Here’s the final product.
This post is about my attempt at a technological solution to gun problems. I built a working prototype, but ultimately I believe that this is not a solution to the problem of mass shootings. There is no technological solution that will prevent someone who is sufficiently motivated from doing significant harm yet still afford us the freedoms that make us human. However, what I built can help prevent people from harming others with weapons sometimes. It has some legitimate circumstances in which it could be very effective.
I was approached by a guy who recognized my wireless communications skills and proposed an idea to me. He had been thinking since the Sandy Hook shooting about how guns could be made safer, and thought that some kind of token that people wore that could disable weapons would be a great solution. Essentially he wanted to create a movement where people carried these tokens that emitted a disable signal, and he thought that governments could be convinced to mandate that all guns listen for this signal and refuse to fire when the disable signal is detected. That was where we started.
Clearly this idea had problems. First was socio-political. Getting a government to mandate this would be impossible, getting people to trade in their guns would be impossible, preventing gun smuggling would be impossible, and establishing exceptions for military and police would be a loophole filled nightmare that would render the system useless. The next problem was technological. A token that’s always emitting a signal would run out of batteries quickly. A weapon that could automatically disable itself would be tricky. And a system that only deactivates if it hears a deactivate signal can easily be foiled by… aluminum foil. Wrapping the gun in aluminum foil would prevent the signal from reaching the antenna.
It took a lot of back and forth to come to a final solution, and it still has flaws. But we’ll get to that later. And I have no way to address the political or social problems; I’m a technical guy and that is a job for someone else. Here’s what we ended up with:
1) An enable token with a button that emits an ‘enable signal’ repeatedly while it’s turned on. We’re using Bluetooth Low Energy because this is exactly the sort of thing BLE was designed for. Low energy wireless communications. The enable token is paired with the weapon so that only that enable token can enable that particular weapon. This means the weapon will not enable unless the enable token is on, and within range. This prevents people from using stolen weapons, or getting into their parents’ guns, or accidentally firing, and can also prevent a gun from being used against its owner. This enable token alone is what makes this system great.
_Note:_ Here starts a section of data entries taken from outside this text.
_2.1.1.61-RXN: 2.1.1.61-RXN | a tRNA: + S-adenosyl-L-methionine: C15H23N6O5S <-> S-adenosyl-L-homocysteine: C14H20N6O5S + tRNA containing 5-methylaminomethyl-2-thiouridylate: | CCO-CYTOSOL | - | - | -
_2.1.1.113-RXN: 2.1.1.113-RXN | a DNA cytosine: + S-adenosyl-L-methionine: C15H23N6O5S <-> S-adenosyl-L-homocysteine: C14H20N6O5S + a DNA-N4-methylcytosine: | CCO-CYTOSOL | - | - | -
_2.1.1.72-RXN: 2.1.1.72-RXN | a DNA adenine: + S-adenosyl-L-methionine: C15H23N6O5S <-> S-adenosyl-L-homocysteine: C14H20N6O5S + a DNA 6-methylaminopurine: + H+: H | CCO-CYTOSOL | - | - | -
DNA-CYTOSINE-5--METHYLTRANSFERASE-RXN: DNA (cytosine-5-)-methyltransferase | a DNA cytosine: + S-adenosyl-L-methionine: C15H23N6O5S <-> a DNA 5-methylcytosine: + S-adenosyl-L-homocysteine: C14H20N6O5S | CCO-CYTOSOL | - | - | -
_2.1.1.100-RXN: 2.1.1.100-RXN | a protein c-terminal S-farnesyl-L-cysteine: + S-adenosyl-L-methionine: C15H23N6O5S <-> a protein c-terminal s-farnesyl-l-cysteine methyl ester: + S-adenosyl-L-homocysteine: C14H20N6O5S | CCO-CYTOSOL | - | - | -
RXN0-5419 | a non-methylated ribosomal protein L11: + S-adenosyl-L-methionine: C15H23N6O5S <-> a methylated ribosomal protein L11: + S-adenosyl-L-homocysteine: C14H20N6O5S | CCO-CYTOSOL | - | - | -
_2.1.1.19-RXN: 2.1.1.19-RXN | H+: H + dimethyl sulfide: C2H6S + 5-methyl-tetrahydrofolate: C20H23N7O6 -> tetrahydrofolate: C19H21N7O6 + trimethyl sulfonium: C3H9S | CCO-CYTOSOL | - | - | -
METHIONYL-TRNA-FORMYLTRANSFERASE-RXN: 10-formyltetrahydrofolate:L-methionyl-tRNA N-formyltransferase | 10-formyl-tetrahydrofolate: C20H21N7O7 + L-methionyl-tRNAfmet: <-> tetrahydrofolate: C19H21N7O6 + N-formyl-L-methionyl-tRNAfmet: | CCO-CYTOSOL | - | - | -
_3-CH3-2-OXOBUTANOATE-OH-CH3-XFER-RXN: 3-CH3-2-OXOBUTANOATE-OH-CH3-XFER-RXN | 5,10-methylenetetrahydrofolate: C20H21N7O6 + 2-oxoisovalerate: C5H7O3 + H2O: H2O <-> 2-dehydropantoate: C6H9O4 + tetrahydrofolate: C19H21N7O6 | CCO-CYTOSOL | - | - | -
_2.4.1.223-RXN: 2.4.1.223-RXN | beta-D-glucuronosyl-(1->3)-beta-D-galactosyl-(1->3)-beta-D-galactosyl-(1->4)-beta-D-xylosyl-[core protein]: + UDP-alpha-N-acetyl-D-glucosamine: C17H25N3O17P2 <-> alpha-N-acetyl-D-glucosaminyl-(1->4)-beta-D-glucuronosyl-(1->3)-beta-D-galactosyl-(1->3)-beta-D-galactosyl-(1->4)-beta-D-xylosyl-[core protein]: + H+: H + UDP: C9H11N2O12P2 | CCO-CYTOSOL | - | - | -
_2.4.1.151-RXN: 2.4.1.151-RXN | beta-D-galactosyl-1,4-N-acetyl-beta-D-glucosaminyl-[glycoprotein]: + UDP-D-galactose: C15H22N2O17P2 <-> alpha-D-galactosyl-(1,3)-beta-D-galactosyl-(1,4)-N-acetyl-D-glucosaminyl-[glycoprotein]: + H+: H + UDP: C9H11N2O12P2 | CCO-CYTOSOL | - | - | -
_2.4.1.198-RXN: 2.4.1.198-RXN | an L-1-phosphatidyl-inositol: + UDP-alpha-N-acetyl-D-glucosamine: C17H25N3O17P2 <-> a 6-(N-acetyl-D-glucosaminyl)-1-phosphatidyl-1D-myo-inositol: + UDP: C9H11N2O12P2 + H+: H | CCO-CYTOSOL | - | - | -
_2.4.1.101-RXN: 2.4.1.101-RXN | alpha-D-mannosyl-1,3-(R1)-beta-D-mannosyl-R2: + UDP-alpha-N-acetyl-D-glucosamine: C17H25N3O17P2 <-> H+: H + N-acetyl-beta-D-glucosaminyl-1,2-alpha-D-mannosyl-1,3-(R1)-beta-D-mannosyl-R2: + UDP: C9H11N2O12P2 | CCO-CYTOSOL | - | - | -
_2.4.1.229-RXN: 2.4.1.229-RXN | UDP-alpha-N-acetyl-D-glucosamine: C17H25N3O17P2 + a [protein]-hydroxyproline: <-> a protein-O-(N-acetyl-D-glucosaminyl)hydroxyproline: + UDP: C9H11N2O12P2 + H+: H | CCO-CYTOSOL | - | - | -
RXN-7873: IV | (N-acetyl-beta-D-glucosaminyl-1,2)-alpha-D-mannosyl-1,3-(beta-N-acetyl-D-glucosaminyl-1,2-alpha-D-mannosyl-1,6)-beta-D-mannosyl-R: + UDP-alpha-N-acetyl-D-glucosamine: C17H25N3O17P2 <-> N-acetyl-beta-D-glucosaminyl-1,4-(N-acetyl-D-glucosaminyl-1,2)-alpha-D-mannosyl-1,3-(beta-N-acetyl-D-glucosaminyl-1,2-alpha-D-mannosyl-1,6)-beta-D-mannosyl-R: + UDP: C9H11N2O12P2 + H+: H | CCO-CYTOSOL | - | - | -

There are far more accidental shootings, shootings with stolen weapons, and attacks against the owner than there are mass shootings, and an enable token paired to a gun would prevent a lot of those. But the enable token also serves another important purpose. Remember how you could just wrap a gun in aluminum foil so it doesn’t get any disable signals? Well if the gun needs to hear an enable signal, it can’t do that while covered in aluminum foil. So the fact that the gun has to hear a signal to enable means it must be capable of hearing a signal to disable.
2) The weapon with a receiver (and optionally a transmitter). The weapon has an electromechanical device that is connected between the safety and the firing mechanism. When the safety is diesngaged, this module is powered on, and when it hears the right enable signal, and no disable signals, it will allow the gun to fire. As soon as it hears a disable signal or stops hearing the enable signal, it will disengage and the weapon will not fire.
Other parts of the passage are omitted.